Altrettanto esplicita, sul Mirror, Sara Flounders, pacifista dell' American International Action Center: "Le compagnie petrolifere angloamericane vogliono accesso illimitato ai giacimenti iracheni". Non è difficile, ragiona il quotidiano, capire perché Washington ammassi truppe nel Golfo, perché l'esercito statunitense sia presente in ogni Paese produttore di petrolio o confinante con un produttore, perché il 20 per cento dell' enorme bilancio militare americano sia destinato alla difesa di giacimenti petroliferi. Basta ricordare il '91 quando Bush senior, padre dell' attuale presidente, veleggiava su indici di gradimento altissimi dopo la vittoria su Saddam. Pochi mesi dopo, la sua carriera politica era finita: colpa di un rincaro della benzina che gli americani, popolo di automobilisti, non gli perdonarono.

Il Bush di oggi non dimentica e, per tenere stabili i prezzi del petrolio, evitando picchi ma anche crolli, ha fatto accumulare nelle miniere abbandonate del Texas e della Louisiana enormi riserve. Non sufficienti, però, per fare a meno della collaborazione dei sauditi che, con i loro 300 miliardi di barili, fanno il bello e il cattivo tempo sul mercato. Tutto bene, finché sono alleati. Ma, come sottolineano gli esperti di politica ed economia mondiale della Rand Corporation al Pentagono, esiste il rischio che i fondamentalisti islamici spodestino il filoamericano Re Fahd e chiudano i rubinetti, con conseguenze catastrofiche.

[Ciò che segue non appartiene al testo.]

Slc6a20b (MGI:MGI:1336891)
GO-CAM causal activity model. Organism: Mus musculus.

Annotated activities:
- Slc6a20b acts causally upstream of or within transport [author statement supported by traceable reference: PMID 9932288]
- Slc6a20b has protein binding; input Cltrn; occurs in metanephros [physical interaction: PMID 17167413]
Other statements:
- Slc6a20b (located in brush border membrane (part of metanephros)) [direct assay: PMID 17167413]
- Slc6a20b (located in plasma membrane) [direct assay: PMID 9932288]
MNXR151423: UDP-N-acetyl-D-glucosamine:O-oligosaccharide-glycoprotein (N-acetyl-D-glucosamine to N-acetyl-D-galactosamine of N-acetyl-beta-D-glucosaminyl-1,3-N-acetyl-D-galactosaminyl-R) beta-1,6-N-acetyl-D-glucosaminyltransferase

Reaction: UDP (MNXM1102128) + N-Acetyl-beta-D-glucosaminyl-(1->6)-[N-acetyl-beta-D-glucosaminyl-(1->3)]-N-acetyl-alpha-D-galactosaminyl-R (MNXM730580) = UDP-N-acetyl-alpha-D-glucosamine (MNXM1104529) + N-Acetyl-beta-D-glucosaminyl-(1->3)-N-acetyl-D-galactosaminyl-R (MNXM730519)
Not balanced or not checked.
EC numbers: 2.4.1.148 (acetylgalactosaminyl-O-glycosyl-glycoprotein beta-1,6-N-acetylglucosaminyltransferase)

The same reaction in each source database:
- KEGG R03514 (UDP-N-acetyl-D-glucosamine:O-oligosaccharide-glycoprotein (N-acetyl-D-glucosamine to N-acetyl-D-galactosamine of N-acetyl-beta-D-glucosaminyl-1,3-N-acetyl-D-galactosaminyl-R) beta-1,6-N-acetyl-D-glucosaminyltransferase): UDP-N-acetyl-alpha-D-glucosamine + N-Acetyl-beta-D-glucosaminyl-(1->3)-N-acetyl-D-galactosaminyl-R <=> UDP + N-Acetyl-beta-D-glucosaminyl-(1->6)-[N-acetyl-beta-D-glucosaminyl-(1->3)]-N-acetyl-alpha-D-galactosaminyl-R
- ModelSEED rxn06397 (UDP-N-acetyl-D-glucosamine:O-oligosaccharide-glycoprotein (N-acetyl-D-glucosamine to N-acetyl-D-galactosamine of N-acetyl-beta-D-glucosaminyl-1,3-N-acetyl-D-galactosaminyl-R) beta-1,6-N-acetyl-D-glucosaminyltransferase; (N-acetyl-D-glucosamine to N-acetyl-D-galactosamine of; N-acetyl-beta-D-glucosaminyl-1,3-N-acetyl-D-galactosaminyl-R); R03514; UDP-N-acetyl-D-glucosamine:O-oligosaccharide-glycoprotein; beta-1,6-N-acetyl-D-glucosaminyltransferase): UDP-N-acetylglucosamine + N-Acetyl-beta-D-glucosaminyl-1,3-N-acetyl-D-galactosaminyl-R = UDP + N-Acetyl-beta-D-glucosaminyl-1,6-(N-acetyl-beta-D-glucosaminyl-1,3)- N-acetyl-D-galactosaminyl-R
# Operon: Maltodextrins and Maltose Transport (SMP0002248, PW002316)

Organism: Escherichia coli
Category: Protein Pathway / Gene Regulatory; Transport/Degradation; Cellular Response

## Summary
The maltodextrins and maltose transport operon consist of the genes malE, malF, malG. This operon's transcription is activated by Fis DNA-binding transcriptional dual regulator)binding to either 52 or -116. Transcription can also be activated by MalT-Maltotriose-ATP DNA-binding transcriptional activator binding to -41.5, -51.5, -197.5, -207.5, or -231.5. Transcription can also be activated by CRP-cAMP DNA-binding transcriptional dual regulator binding to -76.5, -105.5, -139.5, or -171.5. The repression of transcription of this operon regulated by CreB-Phosphorylated DNA-binding transcriptional regulator binding to 18.5

## Steps
1. CRP-cAMP DNA-binding transcriptional dual regulator (crp) => CRP-cAMP DNA-binding transcriptional dual regulator (crp) (the change is not specified)
2. RNA polymerase sigma 70 (rpoC, rpoB, rpoA, rpoD) => RNA polymerase sigma 70 (rpoC, rpoB, rpoA, rpoD) (the change is not specified)
3. RNA polymerase sigma 70 (rpoC, rpoB, rpoA, rpoD) => Promoter + RNA polymerase sigma 70 (rpoC, rpoB, rpoA, rpoD)

## Proteins
DNA-directed RNA polymerase subunit beta (rpoB, P0A8V2); DNA-directed RNA polymerase subunit beta' (rpoC, P0A8T7); cAMP-activated global transcriptional regulator CRP (crp, P0ACJ8); RNA polymerase, sigma 70 (sigma D) factor (rpoD, P00579); DNA-directed RNA polymerase subunit alpha (rpoA, P0A7Z4)

## References
PMID 11350954, PMID 6417341, PMID 9529892, PMID 17768236, PMID 2836810, PMID 14529615, PMID 1569008, PMID 2664421, PMID 2538630, PMID 11013224, PMID 2016744, PMID 9000616, PMID 1824723, PMID 6266829, PMID 8265357, PMID 9278503, PMID 6379605, PMID 2235479, PMID 323055, PMID 6287430, PMID 6278450
- LRPPRC, LRRFIP1, LTF, LYAR, LYL1, MACC1, MAD2L2, MAF, MAF1, MAFA, MAFB, MAFF, MAFG, MAFIP, MAFK, MAGEA1, MAGEA2B, MAGEL2, MAK, MAML1, MAML2, MAML3, MAMLD1, MAMSTR, MAP2K6, MAP3K7, MAP3K9, MAPK1, MAPK11, MAPK12, MAPK13, MAPK14, MAX, MAZ, MBD1, MBD2, MBD3, MBD3L1, MBD3L3, MBD3L4, MBTD1, MCIDAS, MCRS1, MCTS1, MDFIC, MEAF6, MECOM, MECP2, MED1, MED10
- MED11, MED12, MED12L, MED13, MED13L, MED14, MED15, MED16, MED17, MED18, MED19, MED20, MED21, MED22, MED23, MED24, MED25, MED26, MED27, MED28, MED29, MED30, MED31, MED4, MED6, MED7, MED8, MED9, MEF2A, MEF2B, MEF2C, MEF2D, MEIOSIN, MEIS2, MEN1, MEOX1, MEOX2, MESP1, MESP2, MGA, MIDEAS, MIER1, MIER2, MIER3, MITF, MIXL1, MLLT1, MLLT10, MLLT3, MLX
- MLXIP, MLXIPL, MMS19, MN1, MNAT1, MNDA, MNT, MNX1, MORF4L1, MORF4L2, MOV10, MPHOSPH8, MRGBP, MRTFA, MRTFB, MSC, MSGN1, MSL3, MSL3B, MSX1, MSX2, MT-RNR1, MTA1, MTERF1, MTERF2, MTERF3, MTF1, MTRES1, MXD1, MXD3, MXD4, MXI1, MYB, MYBBP1A, MYBL1, MYBL2, MYC, MYCBP, MYCN, MYF5, MYNN, MYOCD, MYOD1, MYOG, MYPOP, MYRF, MYSM1, MYT1, MYT1L, MZF1
- NAA15, NAB1, NAB2, NACA, NACC1, NACC2, NANOG, NANOGP1, NANOGP8, NAT14, NCOA1, NCOA2, NCOA3, NCOA4, NCOA5, NCOA6, NCOA7, NCOR1, NCOR2, NDN, NELFA, NELFB, NELFCD, NELFE, NEUROD1, NEUROD2, NEUROD4, NEUROD6, NEUROG1, NEUROG2, NEUROG3, NEXMIF, NFAT5, NFATC1, NFATC2, NFATC3, NFATC4, NFE2, NFE2L1, NFE2L2, NFE2L3, NFE4, NFIA, NFIB, NFIC, NFIL3, NFILZ, NFIX, NFKB1, NFKB2
- NFKBIZ, NFRKB, NFX1, NFYA, NFYB, NFYC, NHLH1, NHLH2, NIPBL, NKAP, NKAPL, NKRF, NKX2-1, NKX2-2, NKX2-3, NKX2-6, NKX3-1, NKX3-2, NKX6-1, NKX6-3, NLK, NLRP3, NME2, NOBOX, NOC2L, NOL11, NONO, NOTCH1, NOTCH2, NOTCH3, NOTCH4, NOTO, NPAS1, NPAS2, NPAS3, NPAS4, NPAT, NR0B1, NR0B2, NR1D1, NR1D2, NR1H2, NR1H3, NR1H4, NR1I2, NR1I3, NR2C1, NR2C2, NR2E1, NR2E3
- NR2F1, NR2F2, NR2F6, NR3C1, NR3C2, NR4A1, NR4A2, NR4A3, NR5A1, NR5A2, NR6A1, NRBF2, NRF1, NRIP1, NRIP2, NRL, NSD1, NSD2, NSD3, NUPR1, NUPR2, OLIG1, OLIG2, OLIG3, ONECUT1, ONECUT2, ONECUT3, OSR1, OTP, OVOL1, OVOL2, OVOL3, PA2G4, PADI4, PAF1, PAGE4, PAGR1, PARP1, PARP14, PARP15, PATZ1, PAWR, PAX1, PAX2, PAX3, PAX4, PAX5, PAX6, PAX7, PAX8
- PAX9, PAXBP1, PAXIP1, PBRM1, PBX1, PBX2, PBX3, PBX4, PCBD1, PCGF1, PCGF2, PCGF3, PCGF5, PCGF6, PDPK1, PDX1, PER1, PER2, PER3, PERM1, PGR, PHB2, PHF1, PHF10, PHF11, PHF12, PHF19, PHF2, PHF20, PHF21A, PHF5A, PHF6, PHF8, PHOX2A, PHOX2B, PIAS1, PIAS2, PIAS3, PIAS4, PIH1D1, PIR, PITHD1, PITX1, PITX3, PKN1, PKN2, PKNOX1, PLAG1, PLAGL1, PLAGL2
- PMF1, PML, PNN, PNRC1, PNRC2, POU1F1, POU2AF1, POU2AF2, POU2AF3, POU2F1, POU2F2, POU2F3, POU3F1, POU3F2, POU3F3, POU3F4, POU4F1, POU4F2, POU4F3, POU5F1, POU5F1B, POU5F2, POU6F1, POU6F2, PPARA, PPARD, PPARG, PPARGC1A, PPARGC1B, PPHLN1, PPP1R13L, PPP1R8, PPRC1, PQBP1, PRAME, PRDM1, PRDM10, PRDM11, PRDM12, PRDM13, PRDM14, PRDM15, PRDM16, PRDM2, PRDM4, PRDM5, PRDM6, PRDM8, PRDM9, PREB
- PRKAA1, PRKAA2, PRKCB, PRKN, PRMT5, PRMT6, PRMT7, PROX1, PROX2, PRR13, PSIP1, PSPC1, PTF1A, PTOV1, PTPN14, PTPRN, PUF60, PURA, PURB, PWP1, PWWP2A, PWWP2B, QRICH1, RAD21, RALY, RARA, RARB, RARG, RASL11A, RAX, RAX2, RB1, RB1CC1, RBAK, RBBP4, RBBP5, RBBP7, RBL1, RBL2, RBM14, RBM15B, RBM23, RBM39, RBPJ, RBPJL, RBPMS, RCBTB1, RCOR1, RCOR2, RCOR3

Perciò Bush ha fretta di affrancarsi dalla dipendenza verso i sauditi. E lo può fare solo installando a Baghdad un governo amico e mettendo le mani sui giacimenti di Saddam che, come ha osservato il vicepresidente Dick Cheney, "ha sotto il suo sedere il dieci per cento delle riserve mondiali". Paradossalmente, oggi sono proprio i militari i più riluttanti a invadere l'Iraq. Temono di rimanerci invischiati per anni, come capitò in Vietnam e come accade in Bosnia, Kosovo e Afghanistan. Ma, visto che Bush ha aumentato le spese militari da 300 miliardi di dollari a quasi 400 in due anni, è fatale che prima o poi una guerra scoppi. "Anche se sarebbe più economico eliminare Saddam con una sola pallottola", scherza macabro Ari Fleischer, portavoce della Casa Bianca, alludendo all'ingaggio di un possibile sicario. Quanto a chi accusa il petroliere Bush di far guerra per il petrolio, Peter Beinart del prestigioso settimanale New Republic risponde drastico: "E allora? Ci mancherebbe che non difendessimo i nostri interessi. A tutti piace pagare poco la benzina".